From: Impact of Pharmacists’ audit on improving the quality of prescription of dabigatran etexilate methanesulfonate: a retrospective study

Descriptions in prescribing information

Criteria

Indication

• Prevention of strokes and systemic thromboembolic complications in patients with non-valvular atrial fibrillation

Contraindications

• Severe renal dysfunction (CLcr < 30 mL/min or eGFR < 30 mL/min/1.73 m2a)

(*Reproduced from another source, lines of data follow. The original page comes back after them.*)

539. Glycerol 3-phosphate diffusion extracellular to periplasm
   Glycerol 3-phosphate [extracellular space] <=> Glycerol 3-phosphate [periplasm]

540. sn-Glycerol 3-phosphate transport via ABC system, periplasmatic, EC 3.6.3.20
   ATP [cytosol] + Glycerol 3-phosphate [periplasm] + Water [cytosol] => ADP [cytosol] + Glycerol 3-phosphate [cytosol] + proton [cytosol] + hydrogenphosphate [cytosol]

541. glycerol-3-phosphate transport in via proton symport irreversible, periplasmatic
   Glycerol 3-phosphate [periplasm] + proton [periplasm] => Glycerol 3-phosphate [cytosol] + proton [cytosol]

542. glycolate diffusion extracellular to periplasm
   glycolate [extracellular space] <=> glycolate [periplasm]

543. glycolate transport via proton symport, reversible, periplasmatic
   glycolate [periplasm] + proton [periplasm] <=> glycolate [cytosol] + proton [cytosol]

544. Gly-Cys diffusion extracellular to periplasm
   Gly-Cys [extracellular space] <=> Gly-Cys [periplasm]

545. Gly-Cys ABC transporter, periplasmatic
   ATP [cytosol] + Gly-Cys [periplasm] + Water [cytosol] => ADP [cytosol] + Gly-Cys [cytosol] + proton [cytosol] + hydrogenphosphate [cytosol]

546. Glycerol diffusion extracellular to periplasm
   Glycerol [extracellular space] <=> Glycerol [periplasm]

547. Glycerol Transport via Channel, periplasmatic
   Glycerol [cytosol] <=> Glycerol [periplasm]

548. Glycyl-L-glutamine diffusion extracellular to periplasm
   Glycyl-L-glutamine [extracellular space] <=> Glycyl-L-glutamine [periplasm]

549. Glycyl-L-glutamine transport via ABC system, periplasmatic
   ATP [cytosol] + Glycyl-L-glutamine [periplasm] + Water [cytosol] => ADP [cytosol] + Glycyl-L-glutamine [cytosol] + proton [cytosol] + hydrogenphosphate [cytosol]

550. Glycyl-L-glutamate diffusion extracellular to periplasm
   Glycyl-L-glutamate [extracellular space] <=> Glycyl-L-glutamate [periplasm]

551. Glycyl-L-glutamate transport via ABC system, periplasmatic
   ATP [cytosol] + Glycyl-L-glutamate [periplasm] + Water [cytosol] => ADP [cytosol] + Glycyl-L-glutamate [cytosol] + proton [cytosol] + hydrogenphosphate [cytosol]

552. Glycylleucine diffusion extracellular to periplasm
   Glycylleucine [extracellular space] <=> Glycylleucine [periplasm]

553. Transport of Glycylleucine by the Apical Pept1 Amino Acid Transporters, periplasmatic
   Glycylleucine [periplasm] + proton [periplasm] => Glycylleucine [cytosol] + proton [cytosol]

554. Glycyl-L-methionine diffusion extracellular to periplasm
   Glycyl-L-methionine [extracellular space] <=> Glycyl-L-methionine [periplasm]

555. Glycyl-L-methionine transport via ABC system, periplasmatic
   ATP [cytosol] + Glycyl-L-methionine [periplasm] + Water [cytosol] => ADP [cytosol] + Glycyl-L-methionine [cytosol] + proton [cytosol] + hydrogenphosphate [cytosol]

556. Glycylphenylalanine diffusion extracellular to periplasm
   Glycylphenylalanine [extracellular space] <=> Glycylphenylalanine [periplasm]

557. Glycyl-L-phenylalanine transport via ABC system, periplasmatic
   ATP [cytosol] + Glycylphenylalanine [periplasm] + Water [cytosol] => ADP [cytosol] + Glycylphenylalanine [cytosol] + proton [cytosol] + hydrogenphosphate [cytosol]

558. Glycylproline diffusion extracellular to periplasm
   Glycylproline [extracellular space] <=> Glycylproline [periplasm]

559. Glycyl-L-proline transport via ABC system, periplasmatic
   ATP [cytosol] + Glycylproline [periplasm] + Water [cytosol] => ADP [cytosol] + Glycylproline [cytosol] + proton [cytosol] + hydrogenphosphate [cytosol]

560. Glycyl-L-tyrosine diffusion extracellular to periplasm
   Glycyl-L-tyrosine [extracellular space] <=> Glycyl-L-tyrosine [periplasm]

561. Glycyl-L-tyrosine transport via ABC system, periplasmatic
   ATP [cytosol] + Glycyl-L-tyrosine [periplasm] + Water [cytosol] => ADP [cytosol] + Glycyl-L-tyrosine [cytosol] + proton [cytosol] + hydrogenphosphate [cytosol]

562. Glycine diffusion extracellular to periplasm
   Glycine [extracellular space] <=> Glycine [periplasm]

563. Glycine Reversible Transport via Proton Symport, periplasmatic
   Glycine [periplasm] + proton [periplasm] <=> Glycine [cytosol] + proton [cytosol]

564. Gemfibrozil 1-O-Beta-Glucuronide diffusion extracellular to periplasm
   Gemfibrozil 1-O-Beta-Glucuronide [extracellular space] <=> Gemfibrozil 1-O-Beta-Glucuronide [periplasm]

565. Glucuronate transport in via proton symport Gemfibrozil 1-O-Beta-Glucuronide, periplasmatic
   Gemfibrozil 1-O-Beta-Glucuronide [periplasm] + proton [periplasm] => Gemfibrozil 1-O-Beta-Glucuronide [cytosol] + proton [cytosol]

566. M3 Glucuronide diffusion extracellular to periplasm
   M3 Glucuronide [extracellular space] <=> M3 Glucuronide [periplasm]

567. Glucuronate transport in via proton symport M3 Glucuronide, periplasmatic
   M3 Glucuronide [periplasm] + proton [periplasm] => M3 Glucuronide [cytosol] + proton [cytosol]

568. beta-glucuronidase reaction product export Gemfibrozil M3 (Benzoic Acid Metabolite), periplasmatic
   Gemfibrozil M3 (Benzoic Acid Metabolite) [cytosol] => Gemfibrozil M3 (Benzoic Acid Metabolite) [periplasm]

569. Gemfibrozil M3 (Benzoic Acid Metabolite) diffusion extracellular to periplasm
   Gemfibrozil M3 (Benzoic Acid Metabolite) [extracellular space] <=> Gemfibrozil M3 (Benzoic Acid Metabolite) [periplasm]

570. M2 Glucuronide diffusion extracellular to periplasm
   M2 Glucuronide [extracellular space] <=> M2 Glucuronide [periplasm]

571. Glucuronate transport in via proton symport M2 Glucuronide, periplasmatic
   M2 Glucuronide [periplasm] + proton [periplasm] => M2 Glucuronide [cytosol] + proton [cytosol]

572. beta-glucuronidase reaction product export Gemfibrozil M2 (Benzyl Alcohol Metabolite), periplasmatic
   Gemfibrozil M2 (Benzyl Alcohol Metabolite) [cytosol] => Gemfibrozil M2 (Benzyl Alcohol Metabolite) [periplasm]
A KEGG organism pathway
Organism: Brucella suis bv. 2 PT09172 (Prokaryotes > Bacteria > Alphaproteobacteria > Brucella)

## Reaction sequence 1
1) Pyruvate + Thiamin diphosphate => 2-(alpha-Hydroxyethyl)thiamine diphosphate. Pyruvate + Thiamin diphosphate <=> 2-(alpha-Hydroxyethyl)thiamine diphosphate + CO2 (R00014, EC 1.2.4.1). Catalysed by pyruvate dehydrogenase E1 component subunit alpha: BSPT2_I0569; pyruvate dehydrogenase E1 component subunit beta: BSPT2_I0570.
2) 2-(alpha-Hydroxyethyl)thiamine diphosphate + Enzyme N6-(lipoyl)lysine <=> [Dihydrolipoyllysine-residue acetyltransferase] S-acetyldihydrolipoyllysine + Thiamin diphosphate (R03270, EC 1.2.4.1). Catalysed by pyruvate dehydrogenase E1 component subunit alpha: BSPT2_I0569; pyruvate dehydrogenase E1 component subunit beta: BSPT2_I0570.
3) [Dihydrolipoyllysine-residue acetyltransferase] S-acetyldihydrolipoyllysine <=> Acetyl-CoA + Enzyme N6-(dihydrolipoyl)lysine. Acetyl-CoA + Enzyme N6-(dihydrolipoyl)lysine <=> CoA + [Dihydrolipoyllysine-residue acetyltransferase] S-acetyldihydrolipoyllysine (R02569, EC 2.3.1.12). Catalysed by pyruvate dehydrogenase E2 component (dihydrolipoyllysine-residue acetyltransferase): aceF (BSPT2_I0571), BSPT2_II0002.
* Alternative to steps 1-3: Pyruvate => Acetyl-CoA. Pyruvate + CoA + NAD+ <=> Acetyl-CoA + CO2 + NADH + H+ (R00209, EC 1.2.1.104). Catalysed by pyruvate dehydrogenase E1 component subunit alpha: BSPT2_I0569; pyruvate dehydrogenase E1 component subunit beta: BSPT2_I0570; dihydrolipoyl dehydrogenase: BSPT2_I0572, lpdA (BSPT2_I1720), BSPT2_II0482; pyruvate dehydrogenase E2 component (dihydrolipoyllysine-residue acetyltransferase): aceF, BSPT2_II0002.
4) Enzyme N6-(dihydrolipoyl)lysine <=> Enzyme N6-(lipoyl)lysine. Enzyme N6-(dihydrolipoyl)lysine + NAD+ <=> Enzyme N6-(lipoyl)lysine + NADH + H+ (R07618, EC 1.8.1.4). Catalysed by dihydrolipoyl dehydrogenase: BSPT2_I0572, lpdA, BSPT2_II0482.

## Reaction sequence 2
1) Acetyl-CoA <=> Acetyl phosphate. Acetyl-CoA + Orthophosphate <=> CoA + Acetyl phosphate (R00230, EC 2.3.1.8). Catalysed by phosphate acetyltransferase: BSPT2_I0143.
2) Acetyl phosphate <=> Acetate. ATP + Acetate <=> ADP + Acetyl phosphate (R00315, EC 2.7.2.1). Catalysed by acetate kinase: BSPT2_II0341.

## Reaction sequence 3
1) (S)-Malate <=> Pyruvate + CO2. (S)-Malate + NADP+ <=> Pyruvate + CO2 + NADPH + H+ (R00216, EC 1.1.1.40). Catalysed by malate dehydrogenase (oxaloacetate-decarboxylating)(NADP+): BSPT2_I0144, BSPT2_I0685.
2) Pyruvate <=> Phosphoenolpyruvate. ATP + Pyruvate + Orthophosphate <=> AMP + Phosphoenolpyruvate + Diphosphate (R00206, EC 2.7.9.1). Catalysed by pyruvate, orthophosphate dikinase: ppdK (BSPT2_I1202).

## Further reactions
* Oxaloacetate <=> (S)-Malate. (S)-Malate + NAD+ <=> Oxaloacetate + NADH + H+ (R00342, EC 1.1.1.37). Catalysed by malate dehydrogenase: mdh (BSPT2_I1729).
* Phosphoenolpyruvate => Pyruvate. ATP + Pyruvate <=> ADP + Phosphoenolpyruvate (R00200, EC 2.7.1.40). Catalysed by pyruvate kinase: pyk (BSPT2_II1186).
* Acetate <=> Acetyl adenylate. ATP + Acetate <=> Diphosphate + Acetyl adenylate (R00316, EC 6.2.1.1). Catalysed by acetyl-CoA synthetase: BSPT2_II0409, acsA (BSPT2_II1243).
* Acetyl adenylate <=> Acetyl-CoA. Acetyl adenylate + CoA <=> AMP + Acetyl-CoA (R00236, EC 6.2.1.1). Catalysed by acetyl-CoA synthetase: BSPT2_II0409, acsA.
* Acetyl-CoA => Acetoacetyl-CoA. 2 Acetyl-CoA <=> CoA + Acetoacetyl-CoA (R00238, EC 2.3.1.9). Catalysed by acetyl-CoA C-acetyltransferase: BSPT2_II0407, BSPT2_II0735, phbA-1 (BSPT2_II1206).
* Acetyl-CoA => (S)-Malate. (S)-Malate + CoA <=> Acetyl-CoA + H2O + Glyoxylate (R00472, EC 2.3.3.9). Catalysed by malate synthase: BSPT2_II1088.
* Pyruvate => Oxaloacetate. ATP + Pyruvate + HCO3- <=> ADP + Orthophosphate + Oxaloacetate (R00344, EC 6.4.1.1). Catalysed by pyruvate carboxylase: pyc (BSPT2_II1215).
* Acetate <=> Acetyl-CoA. Succinyl-CoA + Acetate <=> Acetyl-CoA + Succinate (R10343, EC 2.8.3.18). Catalysed by succinyl-CoA:acetate CoA-transferase: BSPT2_I0642.
* Acetyl-CoA => Malonyl-CoA. ATP + Acetyl-CoA + HCO3- <=> ADP + Orthophosphate + Malonyl-CoA (R00742, EC 6.4.1.2). Catalysed by acetyl-CoA carboxylase, biotin carboxylase subunit: accC (BSPT2_I0795); acetyl-CoA carboxylase carboxyl transferase subunit alpha: BSPT2_I1831; acetyl-CoA carboxylase carboxyl transferase subunit beta: BSPT2_I1907; acetyl-CoA carboxylase biotin carboxyl carrier protein: BSPT2_I0793.
* Acetyl-CoA <=> Acetate. Acetyl-CoA + Propanoate <=> Acetate + Propanoyl-CoA (R00928, EC 2.8.3.1). Catalysed by propionate CoA-transferase: BSPT2_I1847.
* Acetyl-CoA => alpha-Isopropylmalate. alpha-Isopropylmalate + CoA <=> Acetyl-CoA + 3-Methyl-2-oxobutanoic acid + H2O (R01213, EC 2.3.3.13). Catalysed by 2-isopropylmalate synthase: BSPT2_I1028, leuA (BSPT2_I1584).
* (R)-Lactate => Pyruvate. (R)-Lactate + 2 Ferricytochrome c <=> Pyruvate + 2 Ferrocytochrome c + 2 H+ (R00197, EC 1.1.2.4). Catalysed by D-lactate dehydrogenase (cytochrome): BSPT2_I1426.
* Oxaloacetate <=> Phosphoenolpyruvate. ATP + Oxaloacetate <=> ADP + Phosphoenolpyruvate + CO2 (R00341, EC 4.1.1.49). Catalysed by phosphoenolpyruvate carboxykinase (ATP): BSPT2_I1890.
* Phosphoenolpyruvate => Pyruvate. Nucleoside triphosphate + Pyruvate <=> NDP + Phosphoenolpyruvate (R02320, EC 2.7.1.40). Catalysed by pyruvate kinase: pyk.
* (S)-Malate <=> Fumarate. (S)-Malate <=> Fumarate + H2O (R01082, EC 4.2.1.2). Catalysed by fumarate hydratase, class I: BSPT2_I0740; fumarate hydratase, class II: BSPT2_II0155.
* (S)-Lactate => Pyruvate. (S)-Lactate + 2 Ferricytochrome c <=> Pyruvate + 2 Ferrocytochrome c + 2 H+ (R00196, EC 1.1.2.3). Catalysed by L-lactate dehydrogenase (cytochrome): BSPT2_II0865.
* Acetaldehyde <=> Acetate. Acetaldehyde + NAD+ + H2O <=> Acetate + NADH + H+ (R00710, EC 1.2.1.3). Catalysed by aldehyde dehydrogenase (NAD+): BSPT2_II0614, BSPT2_II0969.
* Acetaldehyde <=> Acetate. Acetaldehyde + NADP+ + H2O <=> Acetate + NADPH + H+ (R00711, EC 1.2.1.-). Catalysed by aldehyde dehydrogenase: BSPT2_I0202.
* Ethanol <=> Acetaldehyde. Ethanol + NAD+ <=> Acetaldehyde + NADH + H+ (R00754, EC 1.1.1.1). Catalysed by alcohol dehydrogenase: BSPT2_I0855, BSPT2_II0675; S-(hydroxymethyl)glutathione dehydrogenase / alcohol dehydrogenase: BSPT2_I0129; alcohol dehydrogenase, propanol-preferring: BSPT2_I0203, BSPT2_I0639.
* (R)-S-Lactoylglutathione => (R)-Lactate. (R)-S-Lactoylglutathione + H2O <=> Glutathione + (R)-Lactate (R01736, EC 3.1.2.6). Catalysed by hydroxyacylglutathione hydrolase: BSPT2_I1737, BSPT2_I1532.
* (R)-Lactaldehyde <=> Methylglyoxal. (R)-Lactaldehyde + NAD+ <=> Methylglyoxal + NADH + H+ (R02527, EC 1.1.1.79). Catalysed by glyoxylate/hydroxypyruvate reductase: BSPT2_I1992.
* (R)-S-Lactoylglutathione <=> Methylglyoxal. (R)-S-Lactoylglutathione <=> Glutathione + Methylglyoxal (R02530, EC 4.4.1.5). Catalysed by lactoylglutathione lyase: BSPT2_I0430, BSPT2_I0051.

## Compounds on the map
Pyruvate; Acetyl-CoA; Acetate; Oxaloacetate; Succinate; Formate; Thiamin diphosphate; Phosphoenolpyruvate; Malonyl-CoA; Acetaldehyde; Fumarate; (S)-Malate; (S)-Lactate; Acetyl phosphate; (R)-Lactate; Acetoacetyl-CoA; (S)-Lactaldehyde; Ethanol; Methylglyoxal; (R)-Lactaldehyde; (R)-2-Hydroxybutane-1,2,4-tricarboxylate; (R)-2-Ethylmalate; alpha-Isopropylmalate; Acetylenedicarboxylate; (R)-S-Lactoylglutathione; 2-Hydroxyethylenedicarboxylate; 2-(alpha-Hydroxyethyl)thiamine diphosphate; Acetyl adenylate; 2-Propylmalate; Enzyme N6-(lipoyl)lysine; Enzyme N6-(dihydrolipoyl)lysine; [Dihydrolipoyllysine-residue acetyltransferase] S-acetyldihydrolipoyllysine

This pathway is Pyruvate metabolism - Brucella suis bv. 2 PT09172.
KEGG pathway bsuv00620
Class: Metabolism > Carbohydrate metabolism

## Modules complete in this genome
* Phosphate acetyltransferase-acetate kinase pathway, acetyl-CoA => acetate (M00579)
* Pyruvate oxidation, pyruvate => acetyl-CoA (M00307)
* CAM (Crassulacean acid metabolism), light (M00169)

## Related pathways
* Glycolysis / Gluconeogenesis; Citrate cycle (TCA cycle); Fatty acid biosynthesis; Alanine, aspartate and glutamate metabolism; Glycine, serine and threonine metabolism; Valine, leucine and isoleucine biosynthesis; Lysine biosynthesis; Glyoxylate and dicarboxylate metabolism; Propanoate metabolism; Butanoate metabolism; Nicotinate and nicotinamide metabolism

• Active bleeding or hemorrhagic diathesis

• Clinical complications associated with high-risk of bleeding (cerebral hemorrhage) within 6 months

• Concomitant indwelling of spinal or epidural catheter

• Concomitant oral administration of itraconazole

• History of serious hypersensitivity reaction to Prazaxa®

Instruction of dose reduction (300 mg/day to 220 mg/day)

• Moderate renal dysfunction (CLcr 30–50 mL/min or eGFR 30–50 mL/min/1.73 m2a)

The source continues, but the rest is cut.